Probably you should put -(2/7) as x into the equation an chose the result as k.

>>723405703
Not necessarily. Some of them you can just factor out some (x-a) to get rid of the singularity in the denominator

>>723405864
okay. doesn't work. You can't do it.

gr8 b8 m8

>>723404904
Pls add sets to the top of the function

Answer is 8. Multiply top and bottom by the conjugate of the denominator and it's easy after that

Thank everyone for replying

>>723404904
>Answer is 8. Multiply top and bottom by the conjugate of the denominator and it's easy after that
Thank you :)

As said, in x=2, the fraction is undefined (otherwise, it would give 0/0). So you want to know what the fraction tends to when x approaches 2. Then you would make k equal this limit.
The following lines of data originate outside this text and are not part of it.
One subsystem of Generic genome-scale metabolic model of Homo sapiens (QuantitativeBiology/ai-hackathon-humangem), a genome-scale metabolic model of Homo sapiens: 155 reactions and 106 genes.

reaction | equation | compartment | EC | gene rule | PMID
Unspecific Monooxygenase | benzo[a]pyrene + H+ + NADPH + O2 => H2O + NADP+ + Benzo[A]Pyrene-2,3-Oxide | cytosol | 1.14.14.1 | - | -
Microsomal Epoxide Hydrolase | H2O + Benzo[A]Pyrene-2,3-Oxide => Benzo[A]Pyrene-2,3-Diol | cytosol | 3.3.2.9 | EPHX2 | -
Unspecific Monooxygenase | benzo[a]pyrene + H+ + NADPH + O2 => H2O + NADP+ + Benzo[A]Pyrene-2,3-Oxide | endoplasmic reticulum | 1.14.14.1 | CYP3A43 or CYP2D6 or CYP3A5 or CYP2C18 or CYP2E1 or CYP2J2 or CYP1B1 or CYP2C9 or CYP2C8 or CYP1A1 or CYP1A2 or CYP4B1 or CYP3A4 or CYP3A7 or CYP2S1 or CYP4F11 or CYP4Z1 or CYP4F12 or CYP4F8 or CYP2B6 or CYP2F1 or CYP2A13 or CYP2A7 or CYP2A6 | -
Microsomal Epoxide Hydrolase | H2O + Benzo[A]Pyrene-2,3-Oxide => Benzo[A]Pyrene-2,3-Diol | endoplasmic reticulum | 3.3.2.9 | EPHX1 | -
Microsomal Epoxide Hydrolase | H2O + Benzo[A]Pyrene-2,3-Oxide => Benzo[A]Pyrene-2,3-Diol | peroxisome | 3.3.2.9 | EPHX2 | -
Microsomal Epoxide Hydrolase | benzo[a]pyrene-4,5-oxide + H2O => 2 H+ + Benzo[A]Pyrene-4,5-Diol | endoplasmic reticulum | 3.3.2.9 | EPHX1 | -
Microsomal Epoxide Hydrolase | benzo[a]pyrene-4,5-oxide + H2O => 2 H+ + Benzo[A]Pyrene-4,5-Diol | peroxisome | 3.3.2.9 | EPHX2 | -
Microsomal Epoxide Hydrolase | benzo[a]pyrene-9,10-oxide + H2O => 2 H+ + Benzo[A]Pyrene-9,10-Diol | endoplasmic reticulum | 3.3.2.9 | EPHX1 | -
Microsomal Epoxide Hydrolase | benzo[a]pyrene-9,10-oxide + H2O => 2 H+ + Benzo[A]Pyrene-9,10-Diol | peroxisome | 3.3.2.9 | EPHX2 | -
Unspecific Monooxygenase | 7,12-dimethylbenz[a]anthracene + H+ + NADPH + O2 => H2O + NADP+ + 7,12-dimethylbenz[a]anthracene 3,4-oxide | cytosol | 1.14.14.1 | CYP1B1 | -
Microsomal Epoxide Hydrolase | H2O + 7,12-dimethylbenz[a]anthracene 3,4-oxide => trans-3,4-dihydro-3,4-dihydroxy-7,12-dimethylbenz[a]anthracene | cytosol | 3.3.2.9 | EPHX1 or EPHX2 | -
Unspecific Monooxygenase | H+ + NADPH + O2 + trans-3,4-dihydro-3,4-dihydroxy-7,12-dimethylbenz[a]anthracene => H2O + NADP+ + (1aalpha,2beta,3alpha,11calpha)-1a,2,3,11c-tetrahydro-6,11-dimethylbenzo[6,7]phenanthro[3,4-b]oxirene-2,3-diol | cytosol | 1.14.14.1 | CYP1B1 or CYP1A1 | 8555413, 8674051
Unspecific Monooxygenase | 7,12-dimethylbenz[a]anthracene + H+ + NADPH + O2 => H2O + NADP+ + 7,12-dimethylbenz[a]anthracene 3,4-oxide | endoplasmic reticulum | 1.14.14.1 | CYP3A43 or CYP2D6 or CYP3A5 or CYP2C18 or CYP2E1 or CYP2J2 or CYP1B1 or CYP2C9 or CYP2C8 or CYP1A1 or CYP1A2 or CYP4B1 or CYP3A4 or CYP3A7 or CYP2S1 or CYP4F11 or CYP4F12 or CYP4F8 or CYP2B6 or CYP2F1 or CYP2A13 or CYP2A7 or CYP2A6 | -
Microsomal Epoxide Hydrolase | H2O + 7,12-dimethylbenz[a]anthracene 3,4-oxide => trans-3,4-dihydro-3,4-dihydroxy-7,12-dimethylbenz[a]anthracene | endoplasmic reticulum | 3.3.2.9 | EPHX1 | -
Unspecific Monooxygenase | H+ + NADPH + O2 + trans-3,4-dihydro-3,4-dihydroxy-7,12-dimethylbenz[a]anthracene => H2O + NADP+ + (1aalpha,2beta,3alpha,11calpha)-1a,2,3,11c-tetrahydro-6,11-dimethylbenzo[6,7]phenanthro[3,4-b]oxirene-2,3-diol | endoplasmic reticulum | 1.14.14.1 | CYP3A43 or CYP2D6 or CYP3A5 or CYP2E1 or CYP2J2 or CYP1B1 or CYP2C9 or CYP2C8 or CYP1A1 or CYP1A2 or CYP4B1 or CYP3A4 or CYP3A7 or CYP2S1 or CYP4F11 or CYP4Z1 or CYP4F12 or CYP4F8 or CYP2B6 or CYP2F1 or CYP2A13 or CYP2A7 or CYP2A6 | -
Microsomal Epoxide Hydrolase | H2O + 7,12-dimethylbenz[a]anthracene 3,4-oxide => trans-3,4-dihydro-3,4-dihydroxy-7,12-dimethylbenz[a]anthracene | peroxisome | 3.3.2.9 | EPHX2 | -
Unspecific Monooxygenase | H+ + NADPH + O2 + Dibenzo[A,L]Pyrene => H2O + NADP+ + Dibenzo[A,L]Pyrene-11,12-Epoxide | cytosol | 1.14.14.1 | - | -
Microsomal Epoxide Hydrolase | H2O + Dibenzo[A,L]Pyrene-11,12-Epoxide => Dibenzo[A,L]Pyrene-11,12-Diol | cytosol | 3.3.2.9 | EPHX2 | -
Unspecific Monooxygenase | NADPH + O2 + Dibenzo[A,L]Pyrene-11,12-Diol => H+ + H2O + NADP+ + Dibenzo[A,L]Pyrene-11,12-Diol-13,14-Epoxide | cytosol | 1.14.14.1 | - | -
Unspecific Monooxygenase | H+ + NADPH + O2 + Dibenzo[A,L]Pyrene => H2O + NADP+ + Dibenzo[A,L]Pyrene-11,12-Epoxide | endoplasmic reticulum | 1.14.14.1 | CYP3A43 or CYP2D6 or CYP3A5 or CYP2C18 or CYP2E1 or CYP2J2 or CYP1B1 or CYP2C9 or CYP2C8 or CYP1A1 or CYP1A2 or CYP4B1 or CYP3A4 or CYP3A7 or CYP2S1 or CYP4F11 or CYP4Z1 or CYP4F12 or CYP4F8 or CYP2B6 or CYP2F1 or CYP2A13 or CYP2A7 or CYP2A6 | -
Microsomal Epoxide Hydrolase | H2O + Dibenzo[A,L]Pyrene-11,12-Epoxide => Dibenzo[A,L]Pyrene-11,12-Diol | endoplasmic reticulum | 3.3.2.9 | EPHX1 | -
Unspecific Monooxygenase | NADPH + O2 + Dibenzo[A,L]Pyrene-11,12-Diol => H+ + H2O + NADP+ + Dibenzo[A,L]Pyrene-11,12-Diol-13,14-Epoxide | endoplasmic reticulum | 1.14.14.1 | CYP3A43 or CYP2D6 or CYP3A5 or CYP2C18 or CYP2E1 or CYP2J2 or CYP1B1 or CYP2C9 or CYP2C8 or CYP1A1 or CYP1A2 or CYP4B1 or CYP3A4 or CYP3A7 or CYP2S1 or CYP4F11 or CYP4Z1 or CYP4F12 or CYP4F8 or CYP2B6 or CYP2F1 or CYP2A13 or CYP2A7 or CYP2A6 | -
Microsomal Epoxide Hydrolase | H2O + Dibenzo[A,L]Pyrene-11,12-Epoxide => Dibenzo[A,L]Pyrene-11,12-Diol | peroxisome | 3.3.2.9 | EPHX2 | -
## Other genes on the map
* 130888576: ubiquinol-cytochrome c reductase cytochrome c1 subunit [K00413]
* 130873895: ubiquinol-cytochrome c reductase core subunit 1 [K00414]
* 130880447: ubiquinol-cytochrome c reductase core subunit 2 [K00415]
* 130883686: ubiquinol-cytochrome c reductase subunit 6 [K00416]
* 130877804: cytochrome b-c1 complex subunit 8 [K00418]
* 130875523: ubiquinol-cytochrome c reductase subunit 9 [K00419]
* St6gal2 (130862265): beta-galactoside alpha-2,6-sialyltransferase (sialyltransferase 2) [K00779; EC 2.4.3.1]
* Atp4a (130865457): H+/K+-exchanging ATPase subunit alpha [K01542; EC 7.2.2.19]
* Atp4b (130863227): H+/K+-exchanging ATPase subunit beta [K01543; EC 7.2.2.19]
* Atp12a (130884852): non-gastric H+/K+-exchanging ATPase [K01544; EC 7.2.2.19]
* Glce (130873120): heparosan-N-sulfate-glucuronate 5-epimerase [K01793; EC 5.1.3.17]
* 130881762: F-type H+-transporting ATPase subunit b [K02127]
* Atp5pb (130889769): F-type H+-transporting ATPase subunit b [K02127]
* 130863544: ATP synthase F(0) complex subunit C1, mitochondrial-like [K02128]
* 130878726: ATP synthase subunit e, mitochondrial-like [K02129]
* 130861895: F-type H+-transporting ATPase subunit alpha [K02132]
* Atp5f1a (130886871): F-type H+-transporting ATPase subunit alpha [K02132]
* Atp5f1b (130866556): F-type H+-transporting ATPase subunit beta [K02133; EC 7.1.2.2]
* Atp5f1d (130875375): F-type H+-transporting ATPase subunit delta [K02134]
* 130869511: F-type H+-transporting ATPase subunit epsilon [K02135]
* Atp5f1e (130881767): F-type H+-transporting ATPase subunit epsilon [K02135]
* 130885900: F-type H+-transporting ATPase subunit gamma [K02136]
* Atp5po (130872278): F-type H+-transporting ATPase subunit O [K02137]
* Atp5pd (130877945): F-type H+-transporting ATPase subunit d [K02138]
* Atp5mg (130873845): F-type H+-transporting ATPase subunit g [K02140]
* 130883028: F-type H+-transporting ATPase subunit g [K02140]
* Atp6v1h (130887906): V-type H+-transporting ATPase subunit H [K02144]
* Atp6v1a (130871002): V-type H+-transporting ATPase subunit A [K02145; EC 7.1.2.2]
* Atp6v0d1 (130863598): V-type H+-transporting ATPase subunit d [K02146]
* Atp6v0d2 (130888134): V-type H+-transporting ATPase subunit d [K02146]
* Atp6v1b2 (130863007): V-type H+-transporting ATPase subunit B [K02147]
* Atp6v1b1 (130880184): V-type H+-transporting ATPase subunit B [K02147]
* Atp6v1c2 (130872248): V-type H+-transporting ATPase subunit C [K02148]
* Atp6v1c1 (130888650): V-type H+-transporting ATPase subunit C [K02148]
* Atp6v1d (130882342): V-type H+-transporting ATPase subunit D [K02149]
* Atp6v1e1 (130887292): V-type H+-transporting ATPase subunit E [K02150]
* Atp6v1e2 (130887391): V-type H+-transporting ATPase subunit E [K02150]
* 130880407: V-type H+-transporting ATPase subunit F [K02151]
* Atp6v1f (130881950): V-type H+-transporting ATPase subunit F [K02151]
* Atp6v1g2 (130862402): V-type H+-transporting ATPase subunit G [K02152]
* 130873388: V-type H+-transporting ATPase subunit G [K02152]
* Atp6v1g3 (130875128): V-type H+-transporting ATPase subunit G [K02152]
* Atp6v1g1 (130884193): V-type H+-transporting ATPase subunit G [K02152]
* 130863901: V-type H+-transporting ATPase subunit e [K02153]
* Atp6v0e2 (130878057): V-type H+-transporting ATPase subunit e [K02153]
* Atp6v0e1 (130878699): V-type H+-transporting ATPase subunit e [K02153]
* 130867656: V-type H+-transporting ATPase subunit a [K02154]
* Atp6v0a2 (130871052): V-type H+-transporting ATPase subunit a [K02154]
* Atp6v0a4 (130871710): V-type H+-transporting ATPase subunit a [K02154]
* Atp6v0a1 (130877218): V-type H+-transporting ATPase subunit a [K02154]
* Tcirg1 (130879482): V-type H+-transporting ATPase subunit a [K02154]
* 130877301: cytochrome c oxidase assembly protein subunit 11 [K02258]
* 130872212: cytochrome c oxidase assembly protein subunit 17 [K02260]
* Fuom (130880262): L-fucose mutarotase [K02431; EC 5.1.3.29]
* Ndst1 (130886573): heparan sulfate N-deacetylase/N-sulfotransferase NDST1 [K02576; EC 3.5.1.-, 2.8.2.8]
* Ndst2 (130885293): heparan sulfate N-deacetylase/N-sulfotransferase NDST2 [K02577; EC 3.5.1.-, 2.8.2.8]
* 130889545: heparan sulfate N-deacetylase/N-sulfotransferase NDST3 [K02578; EC 3.5.1.-, 2.8.2.8]
* Ndst4 (130889511): heparan sulfate N-deacetylase/N-sulfotransferase NDST4 [K02579; EC 3.5.1.-, 2.8.2.8]
* Slc33a1 (130866004): MFS transporter, PAT family, solute carrier family 33 (acetyl-CoA transportor), member 1 [K03372; EC 2.3.1.-]
* Atp6v0b (130883750): V-type H+-transporting ATPase 21kDa proteolipid subunit [K03661]
* Atp6ap1 (130868262): V-type H+-transporting ATPase S1 subunit [K03662]
* St3gal6 (130870699): N-acetyllactosaminide alpha-2,3-sialyltransferase (sialyltransferase 10) [K03792; EC 2.4.3.6]
* Ndufs4 (130887432): NADH dehydrogenase (ubiquinone) Fe-S protein 4 [K03937]
* Ndufs6 (130887369): NADH dehydrogenase (ubiquinone) Fe-S protein 6 [K03939]
* Ndufv3 (130862353): NADH dehydrogenase (ubiquinone) flavoprotein 3 [K03944]
* Ndufa1 (130867671): NADH dehydrogenase (ubiquinone) 1 alpha subcomplex subunit 1 [K03945]
* 130875046: NADH dehydrogenase (ubiquinone) 1 alpha subcomplex subunit 1 [K03945]
* Ndufa2 (130886596): NADH dehydrogenase (ubiquinone) 1 alpha subcomplex subunit 2 [K03946]
* 130866605: NADH dehydrogenase [ubiquinone] 1 alpha subcomplex subunit 5-like [K03949]
* Ndufa6 (130888378): NADH dehydrogenase (ubiquinone) 1 alpha subcomplex subunit 6 [K03950]
* Ndufa8 (130864636): NADH dehydrogenase (ubiquinone) 1 alpha subcomplex subunit 8 [K03952]
* Ndufa9 (130877352): NADH dehydrogenase (ubiquinone) 1 alpha subcomplex subunit 9 [K03953]
* 130867437: NADH dehydrogenase (ubiquinone) 1 alpha subcomplex subunit 10 [K03954]
* Ndufa10 (130869413): NADH dehydrogenase (ubiquinone) 1 alpha subcomplex subunit 10 [K03954]
* Ndufab1 (130880801): acyl carrier protein, mitochondrial [K03955]
* Ndufb2 (130878752): NADH dehydrogenase (ubiquinone) 1 beta subcomplex subunit 2 [K03958]
* Ndufb3 (130866801): NADH dehydrogenase (ubiquinone) 1 beta subcomplex subunit 3 [K03959]
* Ndufb5 (130866062): NADH dehydrogenase (ubiquinone) 1 beta subcomplex subunit 5 [K03961]
* 130867618: NADH dehydrogenase (ubiquinone) 1 beta subcomplex subunit 5 [K03961]
* Ndufb7 (130863486): NADH dehydrogenase (ubiquinone) 1 beta subcomplex subunit 7 [K03963]
* Ndufb8 (130879349): NADH dehydrogenase (ubiquinone) 1 beta subcomplex subunit 8 [K03964]
* Ndufb9 (130888356): NADH dehydrogenase (ubiquinone) 1 beta subcomplex subunit 9 [K03965]
* Ndufb10 (130878730): NADH dehydrogenase (ubiquinone) 1 beta subcomplex subunit 10 [K03966]
* 130885142: NADH dehydrogenase (ubiquinone) 1 beta subcomplex subunit 10 [K03966]
* Ndufc1 (130865876): NADH dehydrogenase (ubiquinone) 1 subunit C1 [K03967]
* Gpaa1 (130888390): GPI-anchor transamidase subunit GAA1 [K05289]
* Pigk (130889565): GPI-anchor transamidase subunit K [K05290]
* Pigs (130877479): GPI-anchor transamidase subunit S [K05291]
* Pigt (130881859): GPI-anchor transamidase subunit T [K05292]
* Pigu (130881421): GPI-anchor transamidase subunit U [K05293]
* 130879326: cytochrome c-like [K08738]
* B4galnt4 (130880535): beta-1,4-N-acetylgalactosaminyltransferase 4 [K09657; EC 2.4.1.244]
* Chst8 (130869713): carbohydrate 4-sulfotransferase 8 [K09672; EC 2.8.2.-]
* B3gat2 (130890616): galactosylgalactosylxylosylprotein 3-beta-glucuronosyltransferase 2 [K10157; EC 2.4.1.135]
* Fads1 (130879010): acyl-CoA (8-3)-desaturase (Delta-5 desaturase) [K10224; EC 1.14.19.44]
* Ndufb11 (130867947): NADH dehydrogenase (ubiquinone) 1 beta subcomplex subunit 11 [K11351]
* Ndufa12 (130866525): NADH dehydrogenase (ubiquinone) 1 alpha subcomplex subunit 12 [K11352]
* Ndufa13 (130862790): NADH dehydrogenase (ubiquinone) 1 alpha subcomplex subunit 13 [K11353]
* Pfkfb1 (130867526): 6-phosphofructo-2-kinase / fructose-2,6-biphosphatase 1 [K19028; EC 2.7.1.105, 3.1.3.46]
* Pfkfb2 (130874568): 6-phosphofructo-2-kinase / fructose-2,6-biphosphatase 2 [K19029; EC 2.7.1.105, 3.1.3.46]
* Pfkfb4 (130873079): 6-phosphofructo-2-kinase / fructose-2,6-biphosphatase 4 [K19030; EC 2.7.1.105, 3.1.3.46]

The way to do it here is to multiply both the numerator and denominator by:

√(7x+2) + √(6x+4)

The denominator becomes:

(7x+2) - (6x+4) = x-2

which cancels out with the x-2 of the numerator, leaving:

f(x) = √(7x+2) + √(6x+4), if x≥-2/7 and x≠2

Calculate the limit of this function when x approaches 2: you get 4+4 = 8, your value of k.

>>723408566

Fuck! Took me too long to find those stupid symbols and write the whole thing. Hope it helps, though.